== What you have to do ==
Print the data below exactly, but only the lines from the one containing "- GDP-4-dehydro-6-deoxy-D-mannose =>" down to the one containing "- GDP-D-mannose + H2O => GDP", inclusive.

:::::

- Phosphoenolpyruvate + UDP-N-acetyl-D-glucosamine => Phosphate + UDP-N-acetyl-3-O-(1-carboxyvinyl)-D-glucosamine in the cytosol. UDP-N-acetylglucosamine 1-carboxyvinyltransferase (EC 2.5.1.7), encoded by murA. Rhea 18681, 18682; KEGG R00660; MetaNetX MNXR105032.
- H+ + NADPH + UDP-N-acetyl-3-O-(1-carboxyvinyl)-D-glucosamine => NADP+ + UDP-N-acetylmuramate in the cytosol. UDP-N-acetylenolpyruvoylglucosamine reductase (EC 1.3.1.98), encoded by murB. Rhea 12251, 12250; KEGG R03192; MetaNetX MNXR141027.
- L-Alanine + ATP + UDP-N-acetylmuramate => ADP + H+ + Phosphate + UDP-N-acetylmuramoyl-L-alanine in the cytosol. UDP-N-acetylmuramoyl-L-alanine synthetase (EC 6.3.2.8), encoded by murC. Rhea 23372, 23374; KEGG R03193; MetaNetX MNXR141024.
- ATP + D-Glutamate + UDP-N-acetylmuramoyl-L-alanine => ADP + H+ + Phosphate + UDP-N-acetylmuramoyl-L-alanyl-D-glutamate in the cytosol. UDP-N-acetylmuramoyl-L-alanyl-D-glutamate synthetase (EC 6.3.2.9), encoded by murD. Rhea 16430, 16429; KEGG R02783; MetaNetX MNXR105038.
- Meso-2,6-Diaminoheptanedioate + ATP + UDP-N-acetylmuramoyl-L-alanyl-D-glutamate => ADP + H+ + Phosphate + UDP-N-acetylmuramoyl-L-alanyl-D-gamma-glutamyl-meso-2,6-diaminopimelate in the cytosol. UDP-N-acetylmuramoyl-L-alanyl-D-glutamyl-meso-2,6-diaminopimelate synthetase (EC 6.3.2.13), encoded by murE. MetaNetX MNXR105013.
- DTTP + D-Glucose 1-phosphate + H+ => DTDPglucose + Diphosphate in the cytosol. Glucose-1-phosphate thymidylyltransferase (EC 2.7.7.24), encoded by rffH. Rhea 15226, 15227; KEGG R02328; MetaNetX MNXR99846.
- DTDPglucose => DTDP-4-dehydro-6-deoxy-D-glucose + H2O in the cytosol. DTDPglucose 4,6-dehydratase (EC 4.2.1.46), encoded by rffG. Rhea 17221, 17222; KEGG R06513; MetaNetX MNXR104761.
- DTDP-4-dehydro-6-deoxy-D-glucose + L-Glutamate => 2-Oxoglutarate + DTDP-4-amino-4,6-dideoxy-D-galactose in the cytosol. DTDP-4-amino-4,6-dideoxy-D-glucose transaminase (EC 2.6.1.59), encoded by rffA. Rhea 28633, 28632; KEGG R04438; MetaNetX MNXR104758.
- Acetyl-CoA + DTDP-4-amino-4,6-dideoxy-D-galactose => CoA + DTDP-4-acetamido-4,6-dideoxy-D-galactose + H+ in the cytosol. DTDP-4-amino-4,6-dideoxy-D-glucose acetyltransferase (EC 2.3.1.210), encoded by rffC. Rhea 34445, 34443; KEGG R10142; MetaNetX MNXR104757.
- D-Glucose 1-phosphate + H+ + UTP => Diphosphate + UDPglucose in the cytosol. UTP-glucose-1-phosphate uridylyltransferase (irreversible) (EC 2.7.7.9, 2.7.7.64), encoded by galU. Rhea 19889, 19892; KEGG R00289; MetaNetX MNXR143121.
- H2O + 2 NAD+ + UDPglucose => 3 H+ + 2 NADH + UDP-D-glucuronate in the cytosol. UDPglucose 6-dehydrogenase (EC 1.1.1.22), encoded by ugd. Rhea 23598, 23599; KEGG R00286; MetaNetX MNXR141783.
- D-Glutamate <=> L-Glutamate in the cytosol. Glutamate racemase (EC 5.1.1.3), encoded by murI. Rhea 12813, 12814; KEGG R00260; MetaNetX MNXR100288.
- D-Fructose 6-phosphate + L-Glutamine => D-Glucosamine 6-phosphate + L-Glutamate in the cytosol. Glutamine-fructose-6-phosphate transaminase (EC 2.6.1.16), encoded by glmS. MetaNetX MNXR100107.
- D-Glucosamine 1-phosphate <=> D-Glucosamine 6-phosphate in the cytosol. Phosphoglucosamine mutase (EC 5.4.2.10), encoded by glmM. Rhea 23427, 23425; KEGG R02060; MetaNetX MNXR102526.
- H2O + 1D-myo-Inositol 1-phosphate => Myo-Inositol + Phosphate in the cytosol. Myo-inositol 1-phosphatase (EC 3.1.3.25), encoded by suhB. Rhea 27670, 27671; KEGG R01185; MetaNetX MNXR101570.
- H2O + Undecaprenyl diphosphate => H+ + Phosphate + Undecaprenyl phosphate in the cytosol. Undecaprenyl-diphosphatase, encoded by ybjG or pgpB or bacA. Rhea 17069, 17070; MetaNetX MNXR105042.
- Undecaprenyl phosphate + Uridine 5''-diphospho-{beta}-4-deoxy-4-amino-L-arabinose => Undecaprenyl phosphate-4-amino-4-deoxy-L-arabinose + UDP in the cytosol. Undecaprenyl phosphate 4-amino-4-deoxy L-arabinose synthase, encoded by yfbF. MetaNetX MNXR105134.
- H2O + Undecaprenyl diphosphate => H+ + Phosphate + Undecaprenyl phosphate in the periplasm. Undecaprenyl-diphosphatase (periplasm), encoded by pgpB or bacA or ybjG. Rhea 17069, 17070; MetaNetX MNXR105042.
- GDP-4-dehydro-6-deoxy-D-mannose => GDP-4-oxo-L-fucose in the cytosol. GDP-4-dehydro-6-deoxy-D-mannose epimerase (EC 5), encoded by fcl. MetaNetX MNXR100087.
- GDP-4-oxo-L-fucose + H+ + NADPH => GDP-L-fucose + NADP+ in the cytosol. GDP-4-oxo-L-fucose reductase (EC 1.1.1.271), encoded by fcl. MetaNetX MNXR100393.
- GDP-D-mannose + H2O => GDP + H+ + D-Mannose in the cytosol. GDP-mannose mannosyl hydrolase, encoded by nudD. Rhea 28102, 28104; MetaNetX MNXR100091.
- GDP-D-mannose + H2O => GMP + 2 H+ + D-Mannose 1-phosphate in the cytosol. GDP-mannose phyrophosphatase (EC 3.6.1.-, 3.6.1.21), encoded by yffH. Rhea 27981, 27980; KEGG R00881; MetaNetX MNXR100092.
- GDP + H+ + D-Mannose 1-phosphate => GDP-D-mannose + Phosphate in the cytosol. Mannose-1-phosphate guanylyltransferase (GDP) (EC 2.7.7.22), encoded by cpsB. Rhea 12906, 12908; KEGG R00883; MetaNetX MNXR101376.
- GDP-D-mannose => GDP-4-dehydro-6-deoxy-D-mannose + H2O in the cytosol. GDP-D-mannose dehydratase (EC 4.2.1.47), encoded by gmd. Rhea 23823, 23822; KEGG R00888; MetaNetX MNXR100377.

:::::

== Completed exercise ==
- GDP-4-dehydro-6-deoxy-D-mannose => GDP-4-oxo-L-fucose in the cytosol. GDP-4-dehydro-6-deoxy-D-mannose epimerase (EC 5), encoded by fcl. MetaNetX MNXR100087.
- GDP-4-oxo-L-fucose + H+ + NADPH => GDP-L-fucose + NADP+ in the cytosol. GDP-4-oxo-L-fucose reductase (EC 1.1.1.271), encoded by fcl. MetaNetX MNXR100393.
- GDP-D-mannose + H2O => GDP + H+ + D-Mannose in the cytosol. GDP-mannose mannosyl hydrolase, encoded by nudD. Rhea 28102, 28104; MetaNetX MNXR100091.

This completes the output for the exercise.